• Your instructions: In the entries below, find each line with the string "consensus" and copy it.

BEGIN

Organism: Homo sapiens

Ligands in cell-cell communication lists:
1. SEMA6D (Semaphorin-6D): listed by Baccin 2019 (via LIANA), CellChatDB (via LIANA), CellChatDB v2, CellTalkDB, ConnectomeDB2025, EMBRACE (via LIANA), LRdb, NicheNet v1, NicheNet v2, OmniPath ligrecextra, Ramilowski 2015, Raredon 2019, connectomeDB2020, iTALK; SEMA6 signalling; cell-cell contact; plasma membrane ligand; inferred from the human pair; literature supported; stimulation; Semaphorins; PMID 27533782, 14977921, 17145500, 22632726
2. SEMA3A (Semaphorin-3A): listed by Baccin 2019 (via LIANA), CellTalkDB, ConnectomeDB2025, EMBRACE (via LIANA), HPMR (via LIANA), LRdb, NicheNet v1, NicheNet v2, OmniPath ligrecextra, Ramilowski 2015, Raredon 2019, connectomeDB2020, iTALK; secreted ligand; inferred from the human pair; literature supported; stimulation; Semaphorins; PMID 10520994, 11239433, 25335892, 15121181
3. SEMA3F (Semaphorin-3F): listed by CellTalkDB, ConnectomeDB2025, EMBRACE (via LIANA), LRdb, NicheNet v2, OmniPath ligrecextra, Ramilowski 2015, iTALK; putative; PMID 26156437, 11239433
4. FARP2 (FERM, ARHGEF and pleckstrin domain-containing protein 2): listed by CellTalkDB, EMBRACE (via LIANA), LIANA consensus, LRdb, OmniPath ligrecextra, Ramilowski 2015, iTALK; putative; PMID 32196115
5. SEMA5A (Semaphorin-5A): listed by CellChatDB (via LIANA), CellChatDB v2, Cellinker (via LIANA), ConnectomeDB2025, LIANA consensus, NicheNet v2; SEMA5 signalling; cell-cell contact; inferred from the human pair; PMID 27533782, 25313870, 26633812
6. CCN3 (CCN family member 3): listed by CellTalkDB, EMBRACE (via LIANA), LIANA consensus, NicheNet v2, OmniPath ligrecextra; PMID 32196115
7. SEMA5B (Semaphorin-5B): listed by CellChatDB (via LIANA), CellChatDB v2, Cellinker (via LIANA), LIANA consensus, NicheNet v2; SEMA5 signalling; cell-cell contact; PMID 27533782
8. NOV: listed by LRdb, Ramilowski 2015, iTALK; putative
9. SEMA6C (Semaphorin-6C): listed by Cellinker (via LIANA), ConnectomeDB2025, NicheNet v2; inferred from the human pair; PMID 17145500, 22632726
10. SLIT2 (Slit homolog 2 protein): listed by Cellinker (via LIANA), ConnectomeDB2025, LIANA consensus; inferred from the human pair; PMID 25485759
11. L1CAM (Neural cell adhesion molecule L1): listed by HPMR (via LIANA), NicheNet v2
12. SEMA3G (Semaphorin-3G): listed by ConnectomeDB2025, NicheNet v2; PMID 32365351
13. HLA-DRA (HLA class II histocompatibility antigen, DR alpha chain): listed by NicheNet v1; predicted
14. NRP1 (Neuropilin-1): listed by NicheNet v2
15. SEMA3B (Semaphorin-3B): listed by NicheNet v2
16. SEMA3C (Semaphorin-3C): listed by NicheNet v2
17. SEMA3D (Semaphorin-3D): listed by NicheNet v2
18. SEMA4A (Semaphorin-4A): listed by NicheNet v2
19. SLIT1 (Slit homolog 1 protein): listed by ConnectomeDB2025; inferred from the human pair; PMID 25485759
20. SLIT3 (Slit homolog 3 protein): listed by ConnectomeDB2025; inferred from the human pair; PMID 25485759, 39386533

Receptor: PLXNA1
Protein name: Plexin-A1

END

• Answer to the problem:
4. FARP2 (FERM, ARHGEF and pleckstrin domain-containing protein 2): listed by CellTalkDB, EMBRACE (via LIANA), LIANA consensus, LRdb, OmniPath ligrecextra, Ramilowski 2015, iTALK; putative; PMID 32196115
5. SEMA5A (Semaphorin-5A): listed by CellChatDB (via LIANA), CellChatDB v2, Cellinker (via LIANA), ConnectomeDB2025, LIANA consensus, NicheNet v2; SEMA5 signalling; cell-cell contact; inferred from the human pair; PMID 27533782, 25313870, 26633812
6. CCN3 (CCN family member 3): listed by CellTalkDB, EMBRACE (via LIANA), LIANA consensus, NicheNet v2, OmniPath ligrecextra; PMID 32196115
7. SEMA5B (Semaphorin-5B): listed by CellChatDB (via LIANA), CellChatDB v2, Cellinker (via LIANA), LIANA consensus, NicheNet v2; SEMA5 signalling; cell-cell contact; PMID 27533782
10. SLIT2 (Slit homolog 2 protein): listed by Cellinker (via LIANA), ConnectomeDB2025, LIANA consensus; inferred from the human pair; PMID 25485759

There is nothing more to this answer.